Uma nova análise da NASA reforça uma das principais hipóteses sobre a transformação de Marte em um planeta frio e seco. Pela primeira vez, pesquisadores conseguiram observar diretamente um processo que ajuda a explicar como o planeta vermelho perdeu grande parte de sua atmosfera, mudança que tornou impossível a existência de água líquida de forma estável na superfície.
O estudo utilizou dados coletados pela sonda Maven, missão lançada em 2013 para investigar justamente a evolução da atmosfera marciana. Os resultados indicam que a chamada pulverização catódica teve um papel mais importante do que se imaginava nesse processo, especialmente nos primeiros bilhões de anos da história do planeta, quando a atividade do Sol era muito mais intensa.

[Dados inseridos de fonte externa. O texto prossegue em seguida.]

TRNA-queuosine biosynthesis in Oleidesulfovibrio alaskensis (strain ATCC BAA-1058 / DSM 17464 / G20) (Desulfovibrio alaskensis)

Class: tRNA modification

Member: S-adenosylmethionine:tRNA ribosyltransferase-isomerase, gene queA (Dde_0042), UniProt Q317N3, EC 2.4.99.17
  7-aminomethyl-7-carbaguanosine(34) in tRNA + S-adenosyl-L-methionine = epoxyqueuosine(34) in tRNA + adenine + L-methionine + 2 H(+) [RHEA:32155]
  Location: Cytoplasm
  Function: Transfers and isomerizes the ribose moiety from AdoMet to the 7-aminomethyl group of 7-deazaguanine (preQ1-tRNA) to give epoxyqueuosine (oQ-tRNA).
  Evidence for the pathway: by sequence model
Member: Queuine tRNA-ribosyltransferase, gene tgt (Dde_2844), UniProt Q30XF7, EC 2.4.2.29
  7-aminomethyl-7-carbaguanine + guanosine(34) in tRNA = 7-aminomethyl-7-carbaguanosine(34) in tRNA + guanine [RHEA:24104]
  Cofactors: Zn(2+)
  Function: Catalyzes the base-exchange of a guanine (G) residue with the queuine precursor 7-aminomethyl-7-deazaguanine (PreQ1) at position 34 (anticodon wobble position) in tRNAs with GU(N) anticodons (tRNA-Asp, -Asn, -His and -Tyr). Catalysis occurs through a double-displacement mechanism. The nucleophile active site attacks the C1' of nucleotide 34 to detach the guanine base from the RNA, forming a covalent enzyme-RNA intermediate. The proton acceptor active site deprotonates the incoming PreQ1, allowing a nucleophilic attack on the C1' of the ribose to form the product. After dissociation, two additional enzymatic reactions on the tRNA convert PreQ1 to queuine (Q), resulting in the hypermodified nucleoside queuosine (7-(((4,5-cis-dihydroxy-2-cyclopenten-1-yl)amino)methyl)-7-deazaguanosine).
  Evidence for the pathway: by sequence model
TRNA modification in Pelobacter propionicus (strain DSM 2379 / NBRC 103807 / OttBd1)

Class: tRNA modification

Member: tRNA-cytidine(32) 2-sulfurtransferase, gene ttcA (Ppro_3499), UniProt A1AUS1, EC 2.8.1.-
  cytidine(32) in tRNA + S-sulfanyl-L-cysteinyl-[cysteine desulfurase] + AH2 + ATP => 2-thiocytidine(32) in tRNA + L-cysteinyl-[cysteine desulfurase] + A + AMP + diphosphate + H(+) [RHEA:57048]
  Cofactors: Mg(2+), [4Fe-4S] cluster
  Location: Cytoplasm
  Function: Catalyzes the ATP-dependent 2-thiolation of cytidine in position 32 of tRNA, to form 2-thiocytidine (s(2)C32). The sulfur atoms are provided by the cysteine/cysteine desulfurase (IscS) system.
  Evidence for the pathway: by sequence model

A descoberta oferece novas pistas para responder a uma pergunta que acompanha a exploração de Marte há décadas: o que aconteceu com a água que, segundo diversas evidências geológicas, já correu por rios, lagos e possivelmente até oceanos no planeta?

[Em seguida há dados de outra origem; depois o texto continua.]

Organism: Brucella anthropi (strain ATCC 49188 / DSM 6882 / CCUG 24695 / JCM 21032 / LMG 3331 / NBRC 15819 / NCTC 12168 / Alc 37) (Ochrobactrum anthropi)

Member: tRNA (guanine-N(7)-)-methyltransferase, gene trmB (Oant_0751), UniProt A6WWW9, EC 2.1.1.33
  guanosine(46) in tRNA + S-adenosyl-L-methionine = N(7)-methylguanosine(46) in tRNA + S-adenosyl-L-homocysteine [RHEA:42708]
  Evidence for the pathway: by sequence model

Pathway: N(7)-methylguanine-tRNA biosynthesis (trna modification) in Brucella anthropi (strain ATCC 49188 / DSM 6882 / CCUG 24695 / JCM 21032 / LMG 3331 / NBRC 15819 / NCTC 12168 / Alc 37) (Ochrobactrum anthropi).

Observação confirma fenômeno previsto por cientistas
A pulverização catódica ocorre quando partículas carregadas do vento solar atingem a atmosfera de um planeta e expulsam parte de seus átomos para o espaço. O mecanismo já era conhecido pelos pesquisadores, mas ainda faltavam observações capazes de mostrar sua atuação de forma direta.
Foi esse registro que a equipe da missão Maven conseguiu obter. Os instrumentos da sonda detectaram concentrações elevadas de argônio em regiões da alta atmosfera onde ocorre o impacto das partículas solares, permitindo mapear o fenômeno com um nível de detalhe inédito.

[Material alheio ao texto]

Organism: Salmonella typhimurium (strain LT2 / SGSC1412 / ATCC 700720)

Member: S-adenosylmethionine:tRNA ribosyltransferase-isomerase, gene queA (STM0404), UniProt Q8ZRD9, EC 2.4.99.17
  7-aminomethyl-7-carbaguanosine(34) in tRNA + S-adenosyl-L-methionine = epoxyqueuosine(34) in tRNA + adenine + L-methionine + 2 H(+) [RHEA:32155]
  Location: Cytoplasm
  Evidence for the pathway: by sequence model
Member: NADPH-dependent 7-cyano-7-deazaguanine reductase, gene queF (STM2968), UniProt Q8ZMD3, EC 1.7.1.13
  7-aminomethyl-7-carbaguanine + 2 NADP(+) = 7-cyano-7-carbaguanine + 2 NADPH + 3 H(+) [RHEA:13409]
  Location: Cytoplasm
  Evidence for the pathway: by sequence model
Member: Epoxyqueuosine reductase, gene queG (STM4355), UniProt Q8ZKA8, EC 1.17.99.6
  epoxyqueuosine(34) in tRNA + AH2 = queuosine(34) in tRNA + A + H2O [RHEA:32159]
  Cofactors: cob(II)alamin, [4Fe-4S] cluster
  Location: Cytoplasm
  Function: Catalyzes the conversion of epoxyqueuosine (oQ) to queuosine (Q), which is a hypermodified base found in the wobble positions of tRNA(Asp), tRNA(Asn), tRNA(His) and tRNA(Tyr).
  Evidence for the pathway: by sequence model
Member: Queuine tRNA-ribosyltransferase, gene tgt (STM0405), UniProt Q8ZRD8, EC 2.4.2.29
  7-aminomethyl-7-carbaguanine + guanosine(34) in tRNA = 7-aminomethyl-7-carbaguanosine(34) in tRNA + guanine [RHEA:24104]
  Cofactors: Zn(2+)
  Function: Catalyzes the base-exchange of a guanine (G) residue with the queuine precursor 7-aminomethyl-7-deazaguanine (PreQ1) at position 34 (anticodon wobble position) in tRNAs with GU(N) anticodons (tRNA-Asp, -Asn, -His and -Tyr). Catalysis occurs through a double-displacement mechanism. The nucleophile active site attacks the C1' of nucleotide 34 to detach the guanine base from the RNA, forming a covalent enzyme-RNA intermediate. The proton acceptor active site deprotonates the incoming PreQ1, allowing a nucleophilic attack on the C1' of the ribose to form the product. After dissociation, two additional enzymatic reactions on the tRNA convert PreQ1 to queuine (Q), resulting in the hypermodified nucleoside queuosine (7-(((4,5-cis-dihydroxy-2-cyclopenten-1-yl)amino)methyl)-7-deazaguanosine).
  Evidence for the pathway: by sequence model

Pathway: tRNA-queuosine biosynthesis (trna modification) in Salmonella typhimurium (strain LT2 / SGSC1412 / ATCC 700720).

A análise mostrou que, durante tempestades solares, a perda de átomos pode ser até 4 vezes maior do que apontavam estimativas anteriores. Para os pesquisadores, isso indica que a erosão da atmosfera marciana foi mais intensa do que se acreditava.
Os resultados divulgados pela NASA ajudam a preencher uma lacuna importante na reconstrução da história climática do planeta.
Atmosfera mais fina mudou completamente o ambiente marciano
Hoje, Marte possui uma atmosfera cerca de 100 vezes menos densa que a da Terra. Sem uma camada capaz de manter pressão suficiente e proteger o planeta do vento solar, a água líquida deixou de permanecer estável na superfície.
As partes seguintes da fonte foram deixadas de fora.